Task material:

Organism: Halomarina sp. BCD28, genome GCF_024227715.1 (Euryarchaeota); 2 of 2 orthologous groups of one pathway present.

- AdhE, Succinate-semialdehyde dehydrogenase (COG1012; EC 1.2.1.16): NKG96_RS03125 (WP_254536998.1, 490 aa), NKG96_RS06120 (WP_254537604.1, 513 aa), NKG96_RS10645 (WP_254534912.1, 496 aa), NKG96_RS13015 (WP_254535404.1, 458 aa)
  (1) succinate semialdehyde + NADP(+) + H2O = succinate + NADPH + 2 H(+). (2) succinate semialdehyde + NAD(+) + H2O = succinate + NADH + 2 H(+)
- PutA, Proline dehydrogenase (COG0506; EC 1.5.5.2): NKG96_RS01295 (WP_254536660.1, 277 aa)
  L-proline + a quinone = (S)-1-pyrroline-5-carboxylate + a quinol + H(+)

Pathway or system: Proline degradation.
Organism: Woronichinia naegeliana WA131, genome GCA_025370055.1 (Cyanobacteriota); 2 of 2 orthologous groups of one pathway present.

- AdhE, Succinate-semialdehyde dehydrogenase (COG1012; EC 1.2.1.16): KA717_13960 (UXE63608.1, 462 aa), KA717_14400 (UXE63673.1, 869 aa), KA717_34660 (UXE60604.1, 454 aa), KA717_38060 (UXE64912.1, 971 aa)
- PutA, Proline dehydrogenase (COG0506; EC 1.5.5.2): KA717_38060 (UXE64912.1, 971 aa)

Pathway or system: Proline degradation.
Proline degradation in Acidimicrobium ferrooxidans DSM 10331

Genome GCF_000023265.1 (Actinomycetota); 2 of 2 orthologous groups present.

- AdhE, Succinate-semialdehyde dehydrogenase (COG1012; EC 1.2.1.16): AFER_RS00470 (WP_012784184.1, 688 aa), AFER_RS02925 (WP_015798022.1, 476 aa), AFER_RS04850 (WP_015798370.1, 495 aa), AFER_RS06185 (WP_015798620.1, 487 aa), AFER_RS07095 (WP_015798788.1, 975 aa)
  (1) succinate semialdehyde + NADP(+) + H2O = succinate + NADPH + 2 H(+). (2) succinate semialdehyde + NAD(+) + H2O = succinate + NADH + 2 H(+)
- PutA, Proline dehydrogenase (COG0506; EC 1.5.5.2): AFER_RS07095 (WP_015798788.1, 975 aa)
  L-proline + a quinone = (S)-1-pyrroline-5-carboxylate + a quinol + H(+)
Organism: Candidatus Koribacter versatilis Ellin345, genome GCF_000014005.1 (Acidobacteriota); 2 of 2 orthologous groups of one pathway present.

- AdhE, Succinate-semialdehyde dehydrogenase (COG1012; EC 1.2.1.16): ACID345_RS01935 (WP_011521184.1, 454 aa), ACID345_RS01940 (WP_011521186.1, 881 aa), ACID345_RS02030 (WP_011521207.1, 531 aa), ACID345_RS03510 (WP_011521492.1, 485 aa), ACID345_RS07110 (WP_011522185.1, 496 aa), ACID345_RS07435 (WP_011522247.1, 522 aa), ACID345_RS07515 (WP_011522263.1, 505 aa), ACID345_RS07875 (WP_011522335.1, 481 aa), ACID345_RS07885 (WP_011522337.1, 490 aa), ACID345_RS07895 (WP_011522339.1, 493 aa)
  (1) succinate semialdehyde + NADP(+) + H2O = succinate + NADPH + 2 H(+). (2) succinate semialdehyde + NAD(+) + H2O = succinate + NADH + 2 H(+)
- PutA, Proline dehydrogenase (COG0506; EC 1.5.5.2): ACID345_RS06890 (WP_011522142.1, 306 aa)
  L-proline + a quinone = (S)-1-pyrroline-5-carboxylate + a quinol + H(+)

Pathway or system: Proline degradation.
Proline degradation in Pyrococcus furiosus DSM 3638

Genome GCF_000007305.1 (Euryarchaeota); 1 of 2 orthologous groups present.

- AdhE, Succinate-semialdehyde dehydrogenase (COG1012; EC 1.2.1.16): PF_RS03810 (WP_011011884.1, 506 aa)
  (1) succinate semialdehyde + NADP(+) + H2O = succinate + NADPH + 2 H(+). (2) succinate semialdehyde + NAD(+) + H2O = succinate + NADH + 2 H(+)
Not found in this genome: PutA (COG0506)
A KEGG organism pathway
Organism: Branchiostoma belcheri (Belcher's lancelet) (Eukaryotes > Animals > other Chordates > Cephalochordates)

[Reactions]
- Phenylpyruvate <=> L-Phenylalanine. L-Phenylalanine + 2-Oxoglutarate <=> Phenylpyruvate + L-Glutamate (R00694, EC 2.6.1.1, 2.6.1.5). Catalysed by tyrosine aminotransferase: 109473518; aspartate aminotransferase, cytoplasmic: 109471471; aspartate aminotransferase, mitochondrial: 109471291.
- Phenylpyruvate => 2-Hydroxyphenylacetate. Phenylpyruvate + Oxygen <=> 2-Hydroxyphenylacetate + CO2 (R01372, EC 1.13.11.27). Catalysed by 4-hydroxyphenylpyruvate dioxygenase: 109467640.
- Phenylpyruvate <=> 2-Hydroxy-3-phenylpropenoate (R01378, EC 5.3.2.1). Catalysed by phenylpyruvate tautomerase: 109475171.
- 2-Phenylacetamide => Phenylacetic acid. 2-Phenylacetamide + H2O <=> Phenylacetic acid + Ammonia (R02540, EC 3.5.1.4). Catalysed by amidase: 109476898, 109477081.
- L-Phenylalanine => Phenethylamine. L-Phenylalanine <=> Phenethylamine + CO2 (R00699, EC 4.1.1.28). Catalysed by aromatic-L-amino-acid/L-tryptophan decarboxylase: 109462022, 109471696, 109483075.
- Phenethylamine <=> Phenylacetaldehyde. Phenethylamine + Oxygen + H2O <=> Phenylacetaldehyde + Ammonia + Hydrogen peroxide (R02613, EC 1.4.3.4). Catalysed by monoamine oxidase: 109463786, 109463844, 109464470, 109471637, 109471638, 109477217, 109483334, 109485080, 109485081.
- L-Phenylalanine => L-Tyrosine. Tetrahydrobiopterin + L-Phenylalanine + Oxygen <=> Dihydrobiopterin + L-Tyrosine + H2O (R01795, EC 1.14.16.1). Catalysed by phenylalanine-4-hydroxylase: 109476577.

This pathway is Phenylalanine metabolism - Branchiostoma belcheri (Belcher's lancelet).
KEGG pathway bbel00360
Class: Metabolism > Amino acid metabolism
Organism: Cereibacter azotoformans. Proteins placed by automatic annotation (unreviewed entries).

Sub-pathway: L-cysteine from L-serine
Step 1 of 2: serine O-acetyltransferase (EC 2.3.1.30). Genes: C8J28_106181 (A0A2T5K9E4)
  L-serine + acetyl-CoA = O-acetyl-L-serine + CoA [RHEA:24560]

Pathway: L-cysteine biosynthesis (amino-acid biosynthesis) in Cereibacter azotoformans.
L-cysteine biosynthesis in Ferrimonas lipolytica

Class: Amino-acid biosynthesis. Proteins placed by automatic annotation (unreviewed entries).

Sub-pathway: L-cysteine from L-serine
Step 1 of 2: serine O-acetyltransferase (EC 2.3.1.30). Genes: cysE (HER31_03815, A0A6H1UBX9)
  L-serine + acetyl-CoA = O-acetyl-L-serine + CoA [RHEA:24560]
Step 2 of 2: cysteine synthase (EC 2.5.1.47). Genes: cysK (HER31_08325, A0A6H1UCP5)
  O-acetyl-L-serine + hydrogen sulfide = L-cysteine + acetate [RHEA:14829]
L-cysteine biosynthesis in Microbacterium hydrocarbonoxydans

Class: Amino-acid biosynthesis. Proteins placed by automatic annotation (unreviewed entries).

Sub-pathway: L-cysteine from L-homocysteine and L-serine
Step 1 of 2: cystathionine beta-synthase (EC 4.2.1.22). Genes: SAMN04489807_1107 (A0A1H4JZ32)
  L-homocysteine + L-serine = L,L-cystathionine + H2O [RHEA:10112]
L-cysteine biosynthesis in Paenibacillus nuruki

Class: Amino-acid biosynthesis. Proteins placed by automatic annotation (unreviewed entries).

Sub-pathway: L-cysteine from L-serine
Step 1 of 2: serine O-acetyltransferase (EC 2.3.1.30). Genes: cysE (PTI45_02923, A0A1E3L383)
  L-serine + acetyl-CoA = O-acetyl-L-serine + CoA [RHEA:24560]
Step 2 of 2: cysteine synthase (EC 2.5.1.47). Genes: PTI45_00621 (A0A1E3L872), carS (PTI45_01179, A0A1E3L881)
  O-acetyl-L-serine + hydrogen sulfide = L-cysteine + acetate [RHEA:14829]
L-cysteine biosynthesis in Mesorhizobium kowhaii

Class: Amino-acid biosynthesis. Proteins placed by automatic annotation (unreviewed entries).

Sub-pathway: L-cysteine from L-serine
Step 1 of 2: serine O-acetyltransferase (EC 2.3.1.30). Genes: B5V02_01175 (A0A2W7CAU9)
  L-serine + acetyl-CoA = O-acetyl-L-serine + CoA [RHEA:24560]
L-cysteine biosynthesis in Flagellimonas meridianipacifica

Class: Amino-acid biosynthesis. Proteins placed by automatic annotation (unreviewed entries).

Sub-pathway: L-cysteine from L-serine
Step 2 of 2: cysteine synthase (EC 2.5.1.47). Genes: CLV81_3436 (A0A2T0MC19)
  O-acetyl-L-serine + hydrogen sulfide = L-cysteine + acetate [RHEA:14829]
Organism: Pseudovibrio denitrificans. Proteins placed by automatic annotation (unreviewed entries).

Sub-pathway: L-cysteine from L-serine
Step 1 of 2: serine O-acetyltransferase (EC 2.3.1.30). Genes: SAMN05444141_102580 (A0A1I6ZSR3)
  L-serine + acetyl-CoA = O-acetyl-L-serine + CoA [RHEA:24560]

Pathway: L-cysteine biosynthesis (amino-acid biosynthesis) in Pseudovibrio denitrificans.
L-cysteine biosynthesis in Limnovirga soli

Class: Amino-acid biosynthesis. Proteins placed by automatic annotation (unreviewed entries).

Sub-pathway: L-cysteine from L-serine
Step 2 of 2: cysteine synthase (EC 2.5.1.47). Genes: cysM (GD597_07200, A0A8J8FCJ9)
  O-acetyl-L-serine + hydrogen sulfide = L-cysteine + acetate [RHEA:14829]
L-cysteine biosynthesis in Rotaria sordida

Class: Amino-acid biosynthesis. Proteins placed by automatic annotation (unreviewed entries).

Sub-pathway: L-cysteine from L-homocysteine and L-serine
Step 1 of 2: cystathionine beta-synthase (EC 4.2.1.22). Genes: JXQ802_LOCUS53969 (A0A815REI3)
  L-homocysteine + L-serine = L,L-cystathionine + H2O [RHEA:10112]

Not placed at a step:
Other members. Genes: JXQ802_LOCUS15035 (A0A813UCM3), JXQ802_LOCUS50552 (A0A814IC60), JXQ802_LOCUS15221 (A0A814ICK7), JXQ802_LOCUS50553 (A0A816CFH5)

Work required:
In the records above, the lines containing the string "cysE" should be counted; give only the total.

Exercise response:
2